◆ What this task involves
Where does the word "processes" appear in the data? Copy every line that holds it.

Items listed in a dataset

***

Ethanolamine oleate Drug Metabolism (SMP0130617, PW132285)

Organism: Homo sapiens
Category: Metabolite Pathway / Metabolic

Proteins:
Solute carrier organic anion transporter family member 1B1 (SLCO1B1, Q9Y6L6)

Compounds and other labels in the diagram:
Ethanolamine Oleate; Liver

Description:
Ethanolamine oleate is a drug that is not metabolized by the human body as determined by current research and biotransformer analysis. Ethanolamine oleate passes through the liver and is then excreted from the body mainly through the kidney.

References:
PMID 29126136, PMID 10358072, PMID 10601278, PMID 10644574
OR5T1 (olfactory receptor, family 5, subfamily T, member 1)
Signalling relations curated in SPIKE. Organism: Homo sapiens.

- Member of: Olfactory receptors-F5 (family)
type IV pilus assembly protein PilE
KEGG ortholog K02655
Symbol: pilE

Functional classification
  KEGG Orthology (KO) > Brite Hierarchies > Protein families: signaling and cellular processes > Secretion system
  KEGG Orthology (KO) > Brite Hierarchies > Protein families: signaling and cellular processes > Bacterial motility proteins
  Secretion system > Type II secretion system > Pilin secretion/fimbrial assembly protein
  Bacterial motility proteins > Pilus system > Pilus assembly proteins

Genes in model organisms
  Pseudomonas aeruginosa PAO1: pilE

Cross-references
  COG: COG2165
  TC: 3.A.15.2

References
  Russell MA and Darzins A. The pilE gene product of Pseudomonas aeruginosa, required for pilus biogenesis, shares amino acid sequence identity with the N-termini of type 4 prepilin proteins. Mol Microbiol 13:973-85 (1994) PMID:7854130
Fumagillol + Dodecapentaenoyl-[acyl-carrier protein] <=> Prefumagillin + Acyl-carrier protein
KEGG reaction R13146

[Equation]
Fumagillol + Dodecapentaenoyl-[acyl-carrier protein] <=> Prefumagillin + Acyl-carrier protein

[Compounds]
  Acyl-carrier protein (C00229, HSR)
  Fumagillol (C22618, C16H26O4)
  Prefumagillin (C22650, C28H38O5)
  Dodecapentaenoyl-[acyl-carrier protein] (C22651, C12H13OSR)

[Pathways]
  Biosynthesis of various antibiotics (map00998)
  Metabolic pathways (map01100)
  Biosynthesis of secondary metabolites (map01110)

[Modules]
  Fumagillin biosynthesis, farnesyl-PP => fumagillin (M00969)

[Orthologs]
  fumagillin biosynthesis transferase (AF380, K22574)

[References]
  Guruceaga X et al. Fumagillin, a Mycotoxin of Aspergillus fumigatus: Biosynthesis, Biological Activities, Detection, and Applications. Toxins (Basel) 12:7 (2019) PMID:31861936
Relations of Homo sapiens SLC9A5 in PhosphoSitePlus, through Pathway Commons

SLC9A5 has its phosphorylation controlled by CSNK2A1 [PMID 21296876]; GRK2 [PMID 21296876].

***

◆ Answer for this exercise
  KEGG Orthology (KO) > Brite Hierarchies > Protein families: signaling and cellular processes > Secretion system
  KEGG Orthology (KO) > Brite Hierarchies > Protein families: signaling and cellular processes > Bacterial motility proteins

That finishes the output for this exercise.